WHAT THIS TASK INVOLVES =>
Restate the data that follows exactly as it stands, beginning with the first line and ending with the line that contains "3. Acetyl Coenzyme A Synthetase, EC 6.2.1.1".

RECORDS FOR THIS TASK =>
Glycolysis/gluconeogenesis in Roseomonas mucosa ATCC BAA 692
Subsystem of AGORA2 Roseomonas mucosa ATCC BAA 692, a genome-scale metabolic model of Roseomonas mucosa ATCC BAA 692, version 2.01. It holds 30 reactions and 43 genes.

1. alcohol dehydrogenase (ethanol), EC 1.1.1.1, 1.1.1.71
   Ethanol + NAD+ ⇌ Acetaldehyde + H+ + NADH  (cytosol)
   Genes: (g.242544.CDS.1997 or g.242544.CDS.4065 or g.242544.CDS.4158 or g.242544.CDS.3731 or g.242544.CDS.3839 or g.242544.CDS.3715 or g.242544.CDS.618 or g.242544.CDS.1313 or g.242544.CDS.2035) or (g.242544.CDS.2035 or g.242544.CDS.1313 or g.242544.CDS.618 or g.242544.CDS.3715 or g.242544.CDS.3731 or g.242544.CDS.3839 or g.242544.CDS.1997 or g.242544.CDS.4065 or g.242544.CDS.4158)
   Rhea 25293; KEGG R00754; MetaNetX MNXR95725

2. Aldehyde Dehydrogenase (Acetaldehyde, NAD), EC 1.2.1.3, 1.2.1.5
   Acetaldehyde + H2O + NAD+ → Acetate + 2 H+ + NADH  (cytosol)
   Genes: g.242544.CDS.1016 or g.242544.CDS.1993 or g.242544.CDS.1948 or g.242544.CDS.2437
   Rhea 25297; KEGG R00710; MetaNetX MNXR95749

3. Acetyl Coenzyme A Synthetase, EC 6.2.1.1
   Acetate + ATP + CoA → Acetyl-CoA + AMP + Diphosphate  (cytosol)
   Genes: g.242544.CDS.2626
   Rhea 23179; KEGG R00235; MetaNetX MNXR95413

4. pyruvate dehydrogenase (dihydrolipoamide) reversible, EC 2.3.1.12
   S-Acetyldihydrolipoamide + CoA ⇌ Acetyl-CoA + dihydrolipoamide  (cytosol)
   Genes: g.242544.CDS.1733
   MetaNetX MNXR55828

5. pyruvate dehydrogenase (dihydrolipoamide dehydrogenase), EC 1.8.1.4
   dihydrolipoamide + NAD+ → H+ + lipoamide + NADH  (cytosol)
   Genes: g.242544.CDS.2359 or g.242544.CDS.1871
   MetaNetX MNXR55548

6. Enolase, EC 4.2.1.11
   D-Glycerate 2-phosphate ⇌ H2O + Phosphoenolpyruvate  (cytosol)
   Genes: g.242544.CDS.1597
   Rhea 10167; KEGG R00658; MetaNetX MNXR97932

7. Pyruvate Kinase, EC 2.7.1.40
   ADP + H+ + Phosphoenolpyruvate → ATP + Pyruvate  (cytosol)
   Genes: g.242544.CDS.1349
   Rhea 18160; KEGG R00200; MetaNetX MNXR103371

8. L-Lactate Dehydrogenase, EC 1.1.1.27
   L-lactate + NAD+ ⇌ H+ + NADH + Pyruvate  (cytosol)
   Genes: (g.242544.CDS.3079 or g.242544.CDS.3097 or g.242544.CDS.3710) or (g.242544.CDS.3097 or g.242544.CDS.3710 or g.242544.CDS.3079)
   Rhea 23447; KEGG R00703; MetaNetX MNXR101040

9. Pyruvate,phosphate dikinase., EC 2.7.9.1
   ATP + phosphate + Pyruvate → AMP + H+ + Phosphoenolpyruvate + Diphosphate  (cytosol)
   Genes: g.242544.CDS.505
   MetaNetX MNXR4389

10. fructose-1-phosphate kinase, EC 2.7.1.56
   ATP + D-Fructose 1-phosphate → ADP + D-Fructose 1,6-bisphosphate + H+  (cytosol)
   Genes: (g.242544.CDS.86 or g.242544.CDS.624) and g.242544.CDS.86
   MetaNetX MNXR2301

11. Fructose-Bisphosphate Aldolase, EC 4.1.2.13
   D-Fructose 1,6-bisphosphate ⇌ Dihydroxyacetone phosphate + Glyceraldehyde 3-phosphate  (cytosol)
   Genes: g.242544.CDS.3602 or g.242544.CDS.500
   Rhea 14732; KEGG R01068; MetaNetX MNXR99459

12. Triose-Phosphate Isomerase, EC 5.3.1.1
   Dihydroxyacetone phosphate ⇌ Glyceraldehyde 3-phosphate  (cytosol)
   Genes: g.242544.CDS.1168
   KEGG R01015; MetaNetX MNXR104918

13. Glyceraldehyde-3-Phosphate Dehydrogenase, EC 1.2.1.12, 1.2.1.59
   Glyceraldehyde 3-phosphate + NAD+ + phosphate ⇌ 3-Phospho-D-glyceroyl phosphate + H+ + NADH  (cytosol)
   Genes: g.242544.CDS.482 or g.242544.CDS.2826
   Rhea 10303; KEGG R01061; MetaNetX MNXR100040

14. Acylphosphatase, EC 3.6.1.7
   3-Phospho-D-glyceroyl phosphate + H2O → 3-Phospho-D-glycerate + H+ + phosphate  (cytosol)
   Genes: g.242544.CDS.3866
   KEGG R01515; MetaNetX MNXR95410

15. Phosphoglycerate Kinase, EC 2.7.2.3
   3-Phospho-D-glycerate + ATP ⇌ 3-Phospho-D-glyceroyl phosphate + ADP  (cytosol)
   Genes: g.242544.CDS.2822
   Rhea 14804; KEGG R01512; MetaNetX MNXR102538

16. Diphosphoglyceromutase, EC 5.4.2.4
   3-Phospho-D-glyceroyl phosphate ⇌ 2,3-bisphosphonato-D-glycerate(5-) + H+  (cytosol)
   Genes: g.242544.CDS.4019
   MetaNetX MNXR97765

17. D-Glyceraldehyde-3-phosphate:NADP+ oxidoreductase(phosphorylating), EC 1.2.1.13, 1.2.1.59
   Glyceraldehyde 3-phosphate + NADP+ + phosphate ⇌ 3-Phospho-D-glyceroyl phosphate + H+ + NADPH  (cytosol)
   Genes: g.242544.CDS.3471 or g.242544.CDS.3795 or g.242544.CDS.403
   MetaNetX MNXR50925

18. Phosphoglycerate Mutase, EC 5.4.2.1, 5.4.2.11, 5.4.2.12
   D-Glycerate 2-phosphate ⇌ 3-Phospho-D-glycerate  (cytosol)
   Genes: g.242544.CDS.806
   Rhea 15904; KEGG R01518; MetaNetX MNXR102547

19. Fructose-Bisphosphatase, EC 3.1.3.11
   D-Fructose 1,6-bisphosphate + H2O → D-Fructose 6-phosphate + phosphate  (cytosol)
   Genes: g.242544.CDS.2449
   MetaNetX MNXR99465

20. beta-D-Glucose 6-phosphate ketol-isomerase, EC 5.3.1.9
   beta-D-glucose 6-phosphate ⇌ D-Fructose 6-phosphate  (cytosol)
   Genes: g.242544.CDS.2137 or g.242544.CDS.1237
   MetaNetX MNXR82946

21. Phosphofructokinase, EC 2.7.1.11
   ATP + D-Fructose 6-phosphate → ADP + D-Fructose 1,6-bisphosphate + H+  (cytosol)
   MetaNetX MNXR102507

22. Glucose-6-Phosphate Isomerase, EC 5.3.1.9
   D-Glucose 6-phosphate ⇌ D-Fructose 6-phosphate  (cytosol)
   Genes: g.242544.CDS.1237 or g.242544.CDS.2137
   MetaNetX MNXR102535

23. glucose-1-phosphate adenylyltransferase, EC 2.7.7.27
   ATP + D-Glucose 1-phosphate + H+ → ADP alpha-D-glucoside(2-) + Diphosphate  (cytosol)
   Genes: unknown gene and g.242544.CDS.3388
   MetaNetX MNXR33815

24. Hexokinase (D-Glucose:ATP), EC 2.7.1.1, 2.7.1.2
   ATP + D-glucose → ADP + D-Glucose 6-phosphate + H+  (cytosol)
   Genes: g.242544.CDS.642
   Rhea 17828; KEGG R00299; MetaNetX MNXR100612

25. alpha-D-Glucose 6-phosphate ketol-isomerase, EC 5.3.1.9
   D-Glucose 6-phosphate ⇌ beta-D-glucose 6-phosphate  (cytosol)
   Genes: g.242544.CDS.2137 or g.242544.CDS.1237
   MetaNetX MNXR69084

26. Phosphoglucomutase, EC 5.4.2.2, 5.4.2.5, 5.4.2.8
   D-Glucose 1-phosphate ⇌ D-Glucose 6-phosphate  (cytosol)
   KEGG R08639; MetaNetX MNXR102548

27. ATPD-glucose 6-phosphotransferase, EC 2.7.1.1
   ATP + beta D-glucose → ADP + beta-D-glucose 6-phosphate + H+  (cytosol)
   Genes: g.242544.CDS.642
   MetaNetX MNXR5673

28. Phosphoenolpyruvate Carboxykinase (GTP), EC 4.1.1.32
   GTP + Oxaloacetate → CO2 + GDP + Phosphoenolpyruvate  (cytosol)
   Genes: g.242544.CDS.2927
   MetaNetX MNXR69652

29. Phosphofructokinase, EC 2.7.1.11
   ATP + D-Tagatose 6-phosphate → ADP + H+ + D-Tagatose 1,6-biphosphate  (cytosol)
   Genes: (g.242544.CDS.624 or g.242544.CDS.86) and g.242544.CDS.86
   MetaNetX MNXR4173

30. D-Glyceraldehyde:NAD+ Oxidoreductase Ec:1.2.1.3
   D-Glyceraldehyde + H2O + NAD+ ⇌ D-glycerate + 2 H+ + NADH  (cytosol)
   Genes: g.242544.CDS.1016 or g.242544.CDS.1948 or g.242544.CDS.1993 or g.242544.CDS.2437
   MetaNetX MNXR2740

SOLUTION TO THIS PROBLEM =>
Glycolysis/gluconeogenesis in Roseomonas mucosa ATCC BAA 692
Subsystem of AGORA2 Roseomonas mucosa ATCC BAA 692, a genome-scale metabolic model of Roseomonas mucosa ATCC BAA 692, version 2.01. It holds 30 reactions and 43 genes.

1. alcohol dehydrogenase (ethanol), EC 1.1.1.1, 1.1.1.71
   Ethanol + NAD+ ⇌ Acetaldehyde + H+ + NADH  (cytosol)
   Genes: (g.242544.CDS.1997 or g.242544.CDS.4065 or g.242544.CDS.4158 or g.242544.CDS.3731 or g.242544.CDS.3839 or g.242544.CDS.3715 or g.242544.CDS.618 or g.242544.CDS.1313 or g.242544.CDS.2035) or (g.242544.CDS.2035 or g.242544.CDS.1313 or g.242544.CDS.618 or g.242544.CDS.3715 or g.242544.CDS.3731 or g.242544.CDS.3839 or g.242544.CDS.1997 or g.242544.CDS.4065 or g.242544.CDS.4158)
   Rhea 25293; KEGG R00754; MetaNetX MNXR95725

2. Aldehyde Dehydrogenase (Acetaldehyde, NAD), EC 1.2.1.3, 1.2.1.5
   Acetaldehyde + H2O + NAD+ → Acetate + 2 H+ + NADH  (cytosol)
   Genes: g.242544.CDS.1016 or g.242544.CDS.1993 or g.242544.CDS.1948 or g.242544.CDS.2437
   Rhea 25297; KEGG R00710; MetaNetX MNXR95749

3. Acetyl Coenzyme A Synthetase, EC 6.2.1.1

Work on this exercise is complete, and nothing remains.